=== Problem statement ===
Once the line containing "- nme3.S (NME/NM23" is found in the records below, return it and each following line exactly, up to and including the line containing "- tp63.S (tumor protein p63 S homeolog)", and nothing else.

==================================================

Organism: Xenopus laevis
Source: Gene Ontology annotations
Aspect: biological process
Evidence codes: ISS sequence or structural similarity

Genes annotated directly (1):
- blm.S (Bloom syndrome RecQ like helicase S homeolog): acts upstream of or within, ISS

Further genes annotated to more specific terms (108):
- nudt21.L (nudix hydrolase 21 L homeolog)
- kctd6.L (potassium channel tetramerization domain containing 6 L homeolog)
- krt78.6.L (keratin 78, gene 6 L homeolog)
- kcnd1.S (potassium channel, voltage gated Shal related subfamily D, member 1 S homeolog)
- crtc1.L (CREB regulated transcription coactivator 1 L homeolog)
- crtc3.L (CREB regulated transcription coactivator 3 L homeolog)
- kcnv2.L (potassium channel, voltage gated modifier subfamily V, member 2 L homeolog)
- jmjd6.S (jumonji domain containing 6 S homeolog)
- usp16.L (ubiquitin specific peptidase 16 L homeolog)
- cd74.L (CD74 molecule L homeolog)
- rbmx.S (RNA binding motif protein X-linked S homeolog)
- trpm3.S (transient receptor potential cation channel, subfamily M, member 3 S homeolog)
- kctd2.L (potassium channel tetramerization domain containing 2 L homeolog)
- kcna3.S (potassium channel, voltage gated shaker related subfamily A, member 3 S homeolog)
- tp63.L (tumor protein p63 L homeolog)
- kctd15.S (potassium channel tetramerization domain containing 15 S homeolog)
- kcna2.L (potassium channel, voltage gated shaker related subfamily A, member 2 L homeolog)
- kcnf1.L (potassium channel, voltage gated modifier subfamily F, member 1 L homeolog)
- ssbp1.L (single-stranded DNA binding protein 1, mitochondrial L homeolog)
- prps2.L (phosphoribosyl pyrophosphate synthetase 2 L homeolog)
- kctd1.L (potassium channel tetramerization domain containing 1 L homeolog)
- kctd16.L (potassium channel tetramerization domain containing 16 L homeolog)
- kcng2.S (potassium channel, voltage gated modifier subfamily G, member 2 S homeolog)
- vasp.L (vasodilator stimulated phosphoprotein L homeolog)
- kcng4.S (potassium channel, voltage gated modifier subfamily G, member 4 S homeolog)
- farsa.L (phenylalanyl-tRNA synthetase subunit alpha L homeolog)
- crtc2.S (CREB regulated transcription coactivator 2 S homeolog)
- kcna10.L (potassium channel, voltage gated shaker related subfamily A, member 10 L homeolog)
- ssbp1.S (single-stranded DNA binding protein 1, mitochondrial S homeolog)
- kctd12.S (potassium channel tetramerization domain containing 12 S homeolog)
- kcna1.L (potassium channel, voltage gated shaker related subfamily A, member 1 L homeolog)
- kctd6.S (potassium channel tetramerization domain containing 6 S homeolog)
- kcnd3.S (potassium channel, voltage gated Shal related subfamily D, member 3 S homeolog)
- fignl1.L (fidgetin-like 1 L homeolog)
- kcng2.L (potassium channel, voltage gated modifier subfamily G, member 2 L homeolog)
- tp53.L (tumor protein p53 L homeolog)
- tp73.S (tumor protein p73 S homeolog)
- kcna6.S (potassium channel, voltage gated shaker related subfamily A, member 6 S homeolog)
- prnp.S (prion protein S homeolog)
- kcns3.S (potassium voltage-gated channel, modifier subfamily S, member 3 S homeolog)
- kcng3.L (potassium channel, voltage gated modifier subfamily G, member 3 L homeolog)
- kctd2.S (potassium channel tetramerization domain containing 2 S homeolog)
- kcna5.L (potassium channel, voltage gated shaker related subfamily A, member 5 L homeolog)
- spast.S (spastin S homeolog)
- kcnf1.S (potassium channel, voltage gated modifier subfamily F, member 1 S homeolog)
- cpsf6.S (cleavage and polyadenylation specific factor 6 S homeolog)
- kcna2.S (potassium channel, voltage gated shaker related subfamily A, member 2 S homeolog)
- stk4.L (serine/threonine kinase 4 L homeolog)
- stk3.S (serine/threonine kinase 3 S homeolog)
- kcnd3.L (potassium channel, voltage gated Shal related subfamily D, member 3 L homeolog)
- kcnc3.L (potassium channel, voltage gated Shaw related subfamily C, member 3 L homeolog)
- kctd9.S (potassium channel tetramerization domain containing 9 S homeolog)
- spast.L (spastin L homeolog)
- kctd4.L (potassium channel tetramerization domain containing 4 L homeolog)
- kctd4.S (potassium channel tetramerization domain containing 4 S homeolog)
- tifa.S (TRAF-interacting protein with forkhead-associated domain S homeolog)
- nme3.L (NME/NM23 nucleoside diphosphate kinase 3 L homeolog)
- kcng3.S (potassium channel, voltage gated modifier subfamily G, member 3 S homeolog)
- samhd1.L (SAM domain and HD domain 1 L homeolog)
- tp73.L (tumor protein p73 L homeolog)
- krt78.8.L (keratin 78, gene 8 L homeolog)
- cd74.S (CD74 molecule S homeolog)
- kctd8.S (potassium channel tetramerization domain containing 8 S homeolog)
- kcnc1.S (potassium channel, voltage gated Shaw related subfamily C, member 1 S homeolog)
- kcna10.S (potassium channel, voltage gated shaker related subfamily A, member 10 S homeolog)
- kcnb2.S (potassium channel, voltage gated Shab related subfamily B, member 2 S homeolog)
- kcnb1.S (potassium channel, voltage gated Shab related subfamily B, member 1 S homeolog)
- kcnrg.L (potassium channel regulator L homeolog)
- nme3.S (NME/NM23 nucleoside diphosphate kinase 3 S homeolog)
- kctd18.L (potassium channel tetramerization domain containing 18 L homeolog)
- tp63.S (tumor protein p63 S homeolog)
- kcna7.L (potassium channel, voltage gated shaker related subfamily A, member 7 L homeolog)
- kctd9.L (potassium channel tetramerization domain containing 9 L homeolog)
- itln1.L (intelectin 1 L homeolog)
- trim72.L (tripartite motif containing 72, E3 ubiquitin protein ligase L homeolog)
- kctd7.S (potassium channel tetramerization domain containing 7 S homeolog)
- jmjd6.L (jumonji domain containing 6 L homeolog)
- kctd12.L (potassium channel tetramerization domain containing 12 L homeolog)
- evl.L (Enah/Vasp-like L homeolog)
- kcna1.S (potassium channel, voltage gated shaker related subfamily A, member 1 S homeolog)
- kctd5.L (potassium channel tetramerization domain containing 5 L homeolog)
- farsa.S (phenylalanyl-tRNA synthetase subunit alpha S homeolog)
- kctd14.S (potassium channel tetramerization domain containing 14 S homeolog)
- kcna6.L (potassium channel, voltage gated shaker related subfamily A, member 6 L homeolog)
- prnp.L (prion protein L homeolog)
- kctd3.L (potassium channel tetramerization domain containing 3 L homeolog)
- tnfaip1.L (TNF alpha induced protein 1 L homeolog)
- crtc3.S (CREB regulated transcription coactivator 3 S homeolog)
- kcna7.S (potassium channel, voltage gated shaker related subfamily A, member 7 S homeolog)
- grin2a.L (glutamate receptor, ionotropic, N-methyl D-aspartate 2A L homeolog)
- kcns1.L (potassium voltage-gated channel, modifier subfamily S, member 1 L homeolog)
- kcnc2.S (potassium channel, voltage gated Shaw related subfamily C, member 2 S homeolog)
- tdo2.L (tryptophan 2,3-dioxygenase L homeolog)
- kcng4.L (potassium channel, voltage gated modifier subfamily G, member 4 L homeolog)
- stk4.S (serine/threonine kinase 4 S homeolog)
- trpm3.L (transient receptor potential cation channel, subfamily M, member 3 L homeolog)
- kctd17.S (potassium channel tetramerization domain containing 17 S homeolog)
- evl.S (Enah/Vasp-like S homeolog)
- kctd15.L (potassium channel tetramerization domain containing 15 L homeolog)
- trpm6.L (transient receptor potential cation channel, subfamily M, member 6 L homeolog)
- kctd18.S (potassium channel tetramerization domain containing 18 S homeolog)
- trpm7.S (transient receptor potential cation channel subfamily M member 7 S homeolog)
- kcna3.L (potassium channel, voltage gated shaker related subfamily A, member 3 L homeolog)
- crtc1.S (CREB regulated transcription coactivator 1 S homeolog)
- kcnv1.L (potassium channel, voltage gated modifier subfamily V, member 1 L homeolog)
- kctd10.L (potassium channel tetramerization domain containing 10 L homeolog)
- shkbp1.L (SH3KBP1 binding protein 1 L homeolog)
- kcna4.S (potassium voltage-gated channel subfamily A member 4 S homeolog)

GO term: protein complex oligomerization
The process of creating protein oligomers, compounds composed of a small number, usually between three and ten, of component monomers; protein oligomers may be composed of different or identical monomers. Oligomers may be formed by the polymerization of a number of monomers or the depolymerization of a large protein polymer.
Identifier: GO:0051259
Synonyms: protein oligomer assembly; protein oligomer formation; protein oligomerization
Parent terms: is a protein-containing complex assembly
Child terms with annotated genes: protein hexamerization (7); protein homooligomerization (82); protein tetramerization (32); protein heterooligomerization (7); protein trimerization (2)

==================================================

=== Answer for the task ===
- nme3.S (NME/NM23 nucleoside diphosphate kinase 3 S homeolog)
- kctd18.L (potassium channel tetramerization domain containing 18 L homeolog)
- tp63.S (tumor protein p63 S homeolog)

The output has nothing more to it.